Methods to critically appraise clinical
information and classify it according to the
strength of evidence (A,B,C,D,E.) was first
presented in a Canadian Medical Association
Journal series on how to critically appraise
literature in the early 1980’s.(1)
Introduction
 In the late 1980’s and early 1990’s, the
Journal of the American Medical
Association published a similar series on
how to critically appraise literature. (2)
 Concepts emerging from the literature on
“critical appraisal” promoted what has
become known as evidence based
medicine (EBM), suggesting that
clinicians should use critically appraised
information in clinical practice for optimal
care of their patients
Criticizing EBM
 Attempts over the past 1 ½ decades to implement
EBM in Canada, the United States, the UK and
Europe generated a controversy that has questioned
the value of EBM in clinical practice. (3)

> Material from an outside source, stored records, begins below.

A KEGG organism pathway
Organism: Rhizobium phaseoli (Prokaryotes > Bacteria > Alphaproteobacteria > Rhizobium)

Reactions
3-Hydroxyanthranilate => Cinnavalininate. 2 3-Hydroxyanthranilate + 4 Oxygen <=> Cinnavalininate + 2 Superoxide + 2 Hydrogen peroxide + 2 H+ (R02670, EC 1.11.1.21). Catalysed by catalase-peroxidase: katG (AMC79_PD00008).
Indolepyruvate => Indole-3-acetaldehyde. Indolepyruvate <=> Indole-3-acetaldehyde + CO2 (R01974, EC 4.1.1.74). Catalysed by indolepyruvate decarboxylase: AMC79_PD00665.
Indole-3-acetaldehyde => Indole-3-acetate. Indole-3-acetaldehyde + NAD+ + H2O <=> Indole-3-acetate + NADH + H+ (R02678, EC 1.2.1.3). Catalysed by aldehyde dehydrogenase (NAD+): AMC79_PD00574.
(Indol-3-yl)acetamide => Indole-3-acetate. (Indol-3-yl)acetamide + H2O <=> Indole-3-acetate + Ammonia (R03096, EC 3.5.1.4). Catalysed by amidase: AMC79_PD00225, AMC79_PD00250.
3-Indoleacetonitrile => (Indol-3-yl)acetamide. (Indol-3-yl)acetamide <=> 3-Indoleacetonitrile + H2O (R04020, EC 4.2.1.84). Catalysed by nitrile hydratase subunit alpha: nthA (AMC79_CH02937); nitrile hydratase subunit beta: nthB (AMC79_CH02936).
3-Hydroxykynurenamine => 4,8-Dihydroxyquinoline. 3-Hydroxykynurenamine + Oxygen <=> 4,8-Dihydroxyquinoline + Ammonia + Hydrogen peroxide (R04907, EC 1.4.3.4). Catalysed by monoamine oxidase: AMC79_PB00327.
2-Oxoadipate => Glutaryl-CoA. 2-Oxoadipate + CoA + NAD+ <=> Glutaryl-CoA + CO2 + NADH + H+ (R01933, EC 1.2.1.-). Catalysed by dihydrolipoyl dehydrogenase: AMC79_CH04097, lpdV (AMC79_PA00098), lpdA (AMC79_CH02119); 2-oxoglutarate dehydrogenase E2 component (dihydrolipoamide succinyltransferase): sucB (AMC79_CH04101).
Glutaryl-CoA => Crotonoyl-CoA. Glutaryl-CoA + Electron-transferring flavoprotein <=> Crotonoyl-CoA + Reduced electron-transferring flavoprotein + CO2 (R02488, EC 1.3.8.6). Catalysed by glutaryl-CoA dehydrogenase: gcdH (AMC79_PB00222).
Crotonoyl-CoA => (S)-3-Hydroxybutanoyl-CoA. (S)-3-Hydroxybutanoyl-CoA <=> Crotonoyl-CoA + H2O (R03026, EC 4.2.1.17). Catalysed by enoyl-CoA hydratase: fadB (AMC79_CH00397); 3-hydroxyacyl-CoA dehydrogenase / enoyl-CoA hydratase / 3-hydroxybutyryl-CoA epimerase: fadJ (AMC79_CH00595).
(S)-3-Hydroxybutanoyl-CoA => Acetoacetyl-CoA. (S)-3-Hydroxybutanoyl-CoA + NAD+ <=> Acetoacetyl-CoA + NADH + H+ (R01975, EC 1.1.1.35). Catalysed by 3-hydroxyacyl-CoA dehydrogenase / enoyl-CoA hydratase / 3-hydroxybutyryl-CoA epimerase: fadJ.
Acetoacetyl-CoA => Acetyl-CoA. 2 Acetyl-CoA <=> CoA + Acetoacetyl-CoA (R00238, EC 2.3.1.9). Catalysed by acetyl-CoA C-acetyltransferase: fadA (AMC79_CH00594), AMC79_PA00093, phbA (AMC79_CH04238), vraB (AMC79_PD00019).
5-Hydroxykynurenamine => 4,6-Dihydroxyquinoline. 5-Hydroxykynurenamine + H2O + Oxygen <=> 4,6-Dihydroxyquinoline + Ammonia + Hydrogen peroxide + H2O (R04908, EC 1.4.3.4). Catalysed by monoamine oxidase: AMC79_PB00327.
Serotonin => 5-Hydroxyindoleacetaldehyde. Serotonin + H2O + Oxygen <=> 5-Hydroxyindoleacetaldehyde + Ammonia + Hydrogen peroxide (R02908, EC 1.4.3.4). Catalysed by monoamine oxidase: AMC79_PB00327.
5-Hydroxyindoleacetaldehyde => 5-Hydroxyindoleacetate. 5-Hydroxyindoleacetaldehyde + NAD+ + H2O <=> 5-Hydroxyindoleacetate + H+ + NADH (R04903, EC 1.2.1.3). Catalysed by aldehyde dehydrogenase (NAD+): AMC79_PD00574.
Tryptamine => Indole-3-acetaldehyde. Tryptamine + H2O + Oxygen <=> Indole-3-acetaldehyde + Ammonia + Hydrogen peroxide (R02173, EC 1.4.3.4). Catalysed by monoamine oxidase: AMC79_PB00327.

Name of this pathway: Tryptophan metabolism - Rhizobium phaseoli
KEGG pathway rpha00380
Class: Metabolism > Amino acid metabolism
A KEGG organism pathway
Organism: Ligilactobacillus acidipiscis (Prokaryotes > Bacteria > Bacilli > Ligilactobacillus)

Reaction sequence 1:
1) CO2 + D-Ribulose 1,5-bisphosphate => 3-Phospho-D-glycerate. Reaction R00024. No gene of this genome is placed on this step.
2) 3-Phospho-D-glycerate => 3-Phospho-D-glyceroyl phosphate. ATP + 3-Phospho-D-glycerate <=> ADP + 3-Phospho-D-glyceroyl phosphate (R01512, EC 2.7.2.3). Catalysed by phosphoglycerate kinase: LAC1533_0852.
3) 3-Phospho-D-glyceroyl phosphate => D-Glyceraldehyde 3-phosphate. D-Glyceraldehyde 3-phosphate + Orthophosphate + NAD+ <=> 3-Phospho-D-glyceroyl phosphate + NADH + H+ (R01061, EC 1.2.1.12). Catalysed by glyceraldehyde 3-phosphate dehydrogenase (phosphorylating): LAC1533_0851.
4) D-Glyceraldehyde 3-phosphate <=> Glycerone phosphate (R01015, EC 5.3.1.1). Catalysed by triosephosphate isomerase (TIM): LAC1533_0853.
5) D-Glyceraldehyde 3-phosphate + Glycerone phosphate => D-Fructose 1,6-bisphosphate. D-Fructose 1,6-bisphosphate <=> Glycerone phosphate + D-Glyceraldehyde 3-phosphate (R01068, EC 4.1.2.13). Catalysed by fructose-bisphosphate aldolase, class II: LAC1533_0882.
6) D-Fructose 1,6-bisphosphate => D-Fructose 6-phosphate. D-Fructose 1,6-bisphosphate + H2O <=> D-Fructose 6-phosphate + Orthophosphate (R00762, EC 3.1.3.11). Catalysed by fructose-1,6-bisphosphatase III: LAC1533_2375.
7) D-Fructose 6-phosphate + D-Glyceraldehyde 3-phosphate => D-Erythrose 4-phosphate + D-Xylulose 5-phosphate. Reaction R01067. No gene of this genome is placed on this step.
8) D-Erythrose 4-phosphate + Glycerone phosphate => Sedoheptulose 1,7-bisphosphate. Sedoheptulose 1,7-bisphosphate <=> Glycerone phosphate + D-Erythrose 4-phosphate (R01829, EC 4.1.2.13). Catalysed by fructose-bisphosphate aldolase, class II: LAC1533_0882.
9) From the product of step 7: D-Erythrose 4-phosphate + D-Fructose 6-phosphate => Sedoheptulose 7-phosphate + D-Glyceraldehyde 3-phosphate. Reaction R08575. No gene of this genome is placed on this step.
10) From the product of step 8: Sedoheptulose 1,7-bisphosphate => Sedoheptulose 7-phosphate. Reaction R01845. No gene of this genome is placed on this step.
11) Sedoheptulose 7-phosphate + D-Glyceraldehyde 3-phosphate => D-Ribose 5-phosphate + D-Xylulose 5-phosphate. Reaction R01641. No gene of this genome is placed on this step.
12) D-Ribose 5-phosphate <=> D-Ribulose 5-phosphate (R01056, EC 5.3.1.6). Catalysed by ribose 5-phosphate isomerase A: LAC1533_1707.
13) From the product of step 11: D-Xylulose 5-phosphate => D-Ribulose 5-phosphate. D-Ribulose 5-phosphate <=> D-Xylulose 5-phosphate (R01529, EC 5.1.3.1). Catalysed by ribulose-phosphate 3-epimerase: LAC1533_1028.
14) D-Ribulose 5-phosphate => D-Ribulose 1,5-bisphosphate. Reaction R01523. No gene of this genome is placed on this step.

This pathway is Carbon fixation in photosynthetic organisms - Ligilactobacillus acidipiscis.
KEGG pathway laca00710
Class: Metabolism > Energy metabolism
RNA biosynthesis > RNA polymerase II-dependent transcription > transcription co-activation > TFIId complex > component TAF11
Chenopodium quinoa, MapMan bin assignment (MapMan store resource 546)

Identifier: 15.3.4.2.7
Parent terms: is a RNA biosynthesis > RNA polymerase II-dependent transcription > transcription co-activation > TFIId complex

Genes assigned to this bin (2):
- aur62002184-ra
- aur62015527-ra
# Acarbose and validamycin biosynthesis - Acidithiobacillus ferrivorans
KEGG pathway afi00525
Organism: Acidithiobacillus ferrivorans (Prokaryotes > Bacteria > other Pseudomonadota > Acidithiobacillus)
Class: Metabolism > Biosynthesis of other secondary metabolites

[Reactions]
* D-Glucose 1-phosphate => dTDP-glucose. dTTP + D-Glucose 1-phosphate <=> Diphosphate + dTDP-glucose (R02328, EC 2.7.7.24). Catalysed by glucose-1-phosphate thymidylyltransferase: Acife_3253.
* dTDP-glucose => dTDP-4-oxo-6-deoxy-D-glucose. dTDP-glucose <=> dTDP-4-oxo-6-deoxy-D-glucose + H2O (R06513, EC 4.2.1.46). Catalysed by dTDP-glucose 4,6-dehydratase: Acife_3250.
A KEGG organism pathway
Organism: Proteus hauseri (Prokaryotes > Bacteria > Enterobacteria > Proteus)

[Reaction sequence 1]
(1) L-Aspartate => 4-Phospho-L-aspartate. ATP + L-Aspartate <=> ADP + 4-Phospho-L-aspartate (R00480, EC 2.7.2.4). Catalysed by aspartate kinase: PH4a_05325; bifunctional aspartokinase / homoserine dehydrogenase 1: PH4a_10020; bifunctional aspartokinase / homoserine dehydrogenase 2: metL (PH4a_07520).
(2) 4-Phospho-L-aspartate => L-Aspartate 4-semialdehyde. L-Aspartate 4-semialdehyde + Orthophosphate + NADP+ <=> 4-Phospho-L-aspartate + NADPH + H+ (R02291, EC 1.2.1.11). Catalysed by aspartate-semialdehyde dehydrogenase: asd (PH4a_07110).
(3) L-Aspartate 4-semialdehyde <=> L-Homoserine. L-Homoserine + NAD+ <=> L-Aspartate 4-semialdehyde + NADH + H+ (R01773, EC 1.1.1.3). Catalysed by bifunctional aspartokinase / homoserine dehydrogenase 1: PH4a_10020; bifunctional aspartokinase / homoserine dehydrogenase 2: metL. Alternatively: L-Homoserine + NADP+ <=> L-Aspartate 4-semialdehyde + NADPH + H+ (R01775, EC 1.1.1.3). Catalysed by bifunctional aspartokinase / homoserine dehydrogenase 1: PH4a_10020; bifunctional aspartokinase / homoserine dehydrogenase 2: metL.
(4) L-Homoserine => O-Phospho-L-homoserine. ATP + L-Homoserine <=> ADP + O-Phospho-L-homoserine (R01771, EC 2.7.1.39). Catalysed by homoserine kinase: PH4a_10025.
(5) O-Phospho-L-homoserine => L-Threonine. O-Phospho-L-homoserine + H2O <=> L-Threonine + Orthophosphate (R01466, EC 4.2.3.1). Catalysed by threonine synthase: PH4a_10030.

[Reaction sequence 2]
(1) 3-Phospho-D-glycerate <=> 3-Phosphonooxypyruvate. 3-Phospho-D-glycerate + NAD+ <=> 3-Phosphonooxypyruvate + NADH + H+ (R01513, EC 1.1.1.95). Catalysed by D-3-phosphoglycerate dehydrogenase / 2-oxoglutarate reductase: PH4a_02135.
(2) 3-Phosphonooxypyruvate <=> O-Phospho-L-serine. O-Phospho-L-serine + 2-Oxoglutarate <=> 3-Phosphonooxypyruvate + L-Glutamate (R04173, EC 2.6.1.52). Catalysed by phosphoserine aminotransferase: PH4a_13045.
(3) O-Phospho-L-serine => L-Serine. O-Phospho-L-serine + H2O <=> L-Serine + Orthophosphate (R00582, EC 3.1.3.3). Catalysed by phosphoserine phosphatase: serB (PH4a_04465).

[Reaction sequence 3]
(1) Glycine + Lipoylprotein <=> [Protein]-S8-aminomethyldihydrolipoyllysine + CO2 (R03425, EC 1.4.4.2). Catalysed by glycine cleavage system P protein (glycine dehydrogenase): PH4a_02070.
(2) [Protein]-S8-aminomethyldihydrolipoyllysine + Tetrahydrofolate <=> Dihydrolipoylprotein + 5,10-Methylenetetrahydrofolate + Ammonia (R04125, EC 2.1.2.10). Catalysed by glycine cleavage system T protein (aminomethyltransferase): gcvT (PH4a_02080).
(3) Dihydrolipoylprotein => Lipoylprotein. Dihydrolipoylprotein + NAD+ <=> Lipoylprotein + NADH + H+ (R03815, EC 1.8.1.4). Catalysed by dihydrolipoyl dehydrogenase: lpdA (PH4a_02185).
(4) From the substrate of step 2: Glycine + Tetrahydrofolate => Ammonia + 5,10-Methylenetetrahydrofolate. Glycine + Tetrahydrofolate + NAD+ <=> 5,10-Methylenetetrahydrofolate + Ammonia + CO2 + NADH + H+ (R01221, EC 1.4.1.27). Catalysed by glycine cleavage system P protein (glycine dehydrogenase): PH4a_02070; dihydrolipoyl dehydrogenase: lpdA; glycine cleavage system T protein (aminomethyltransferase): gcvT; glycine cleavage system H protein: gcvH (PH4a_02075).

[Further reactions]
- Glycine <=> L-Serine. 5,10-Methylenetetrahydrofolate + Glycine + H2O <=> Tetrahydrofolate + L-Serine (R00945, EC 2.1.2.1). Catalysed by glycine hydroxymethyltransferase: PH4a_01560.
- L-Serine => Pyruvate. L-Serine <=> Pyruvate + Ammonia (R00220, EC 4.3.1.17, 4.3.1.19). Catalysed by L-serine dehydratase: PH4a_12830, PH4a_17690; threonine dehydratase: ilvA (PH4a_07990).
- L-Threonine <=> Glycine. L-Threonine <=> Glycine + Acetaldehyde (R00751, EC 4.1.2.48). Catalysed by threonine aldolase: PH4a_15165.
- Glycine <=> L-2-Amino-3-oxobutanoic acid. Acetyl-CoA + Glycine <=> CoA + L-2-Amino-3-oxobutanoic acid (R00371, EC 2.3.1.29). Catalysed by glycine C-acetyltransferase: PH4a_07295.
- Glycine <=> L-Allothreonine. L-Allothreonine <=> Glycine + Acetaldehyde (R06171, EC 4.1.2.48). Catalysed by threonine aldolase: PH4a_15165.
- L-Allothreonine => L-2-Amino-3-oxobutanoic acid. L-Allothreonine + NADP+ <=> L-2-Amino-3-oxobutanoic acid + NADPH + H+ (R10851, EC 1.1.1.381). Catalysed by 3-hydroxy acid dehydrogenase / malonic semialdehyde reductase: PH4a_15040.
- L-Threonine => 2-Oxobutanoate. L-Threonine <=> 2-Oxobutanoate + Ammonia (R00996, EC 4.3.1.19). Catalysed by threonine dehydratase: ilvA.
- L-Threonine => L-2-Amino-3-oxobutanoic acid. L-Threonine + NAD+ <=> L-2-Amino-3-oxobutanoic acid + NADH + H+ (R01465, EC 1.1.1.103). Catalysed by threonine 3-dehydrogenase: PH4a_07300.
- L-Serine <=> D-Serine (R00589, EC 5.1.1.10). Catalysed by amino-acid racemase: PH4a_00590.
- D-Serine <=> Pyruvate. D-Serine <=> Pyruvate + Ammonia (R00221, EC 4.3.1.18). Catalysed by D-serine dehydratase: dsdA (PH4a_10935).
- L-Serine => Phosphatidylserine. CDP-diacylglycerol + L-Serine <=> CMP + Phosphatidylserine (R01800, EC 2.7.8.8). Catalysed by CDP-diacylglycerol---serine O-phosphatidyltransferase: PH4a_11740.
- L-Serine => L-Tryptophan. L-Serine + Indoleglycerol phosphate <=> L-Tryptophan + D-Glyceraldehyde 3-phosphate + H2O (R02722, EC 4.2.1.20). Catalysed by tryptophan synthase alpha chain: PH4a_14770; tryptophan synthase beta chain: trpB (PH4a_14775).
- D-Glycerate <=> Hydroxypyruvate. D-Glycerate + NAD+ <=> Hydroxypyruvate + NADH + H+ (R01388, EC 1.1.1.81). Catalysed by glyoxylate/hydroxypyruvate/2-ketogluconate reductase: PH4a_01925; glyoxylate/hydroxypyruvate reductase: PH4a_16315.
- D-Glycerate <=> Hydroxypyruvate. D-Glycerate + NADP+ <=> Hydroxypyruvate + NADPH + H+ (R01392, EC 1.1.1.79, 1.1.1.81). Catalysed by glyoxylate/hydroxypyruvate/2-ketogluconate reductase: PH4a_01925; glyoxylate/hydroxypyruvate reductase: PH4a_16315.
- D-Glycerate => 2-Phospho-D-glycerate. D-Glycerate + ATP <=> 2-Phospho-D-glycerate + ADP (R08572, EC 2.7.1.165). Catalysed by glycerate 2-kinase: PH4a_09455.
- 2-Phospho-D-glycerate <=> 3-Phospho-D-glycerate (R01518, EC 5.4.2.11). Catalysed by 2,3-bisphosphoglycerate-dependent phosphoglycerate mutase: PH4a_12310; 2,3-bisphosphoglycerate-dependent phosphoglycerate mutase: PH4a_10000.

Name of this pathway: Glycine, serine and threonine metabolism - Proteus hauseri
KEGG pathway phau00260
Class: Metabolism > Amino acid metabolism

[Modules complete in this genome]
- Serine biosynthesis, glycerate-3P => serine (M00020)
- Threonine biosynthesis, aspartate => homoserine => threonine (M00018)
- Glycine cleavage system (M00621)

 Many practicing physicians regard EBM as an
academic exercise for medical students that has no
relevance to clinical practice
 Often the translation of results from RCT’S conducted
in teaching hospitals is not appropriate for Family
Practice (4)
Criticizing EBM
 It is impossible for any clinician to have the
time to critically appraise even one article per
week let alone the number that would need to
be appraised to answer questions (estimated
at 3.5 per clinical session) arising in a busy
practice.
 Governments, hospitals and HMO’S have
used the jargon of EBM to justify decisions,
directives, or incentives that are seen by
clinicians as inappropriate.
Criticizing EBM
 Critically appraised “evidence” has been used
to support politically inspired justification for
what are perceived by clinicians as “bad”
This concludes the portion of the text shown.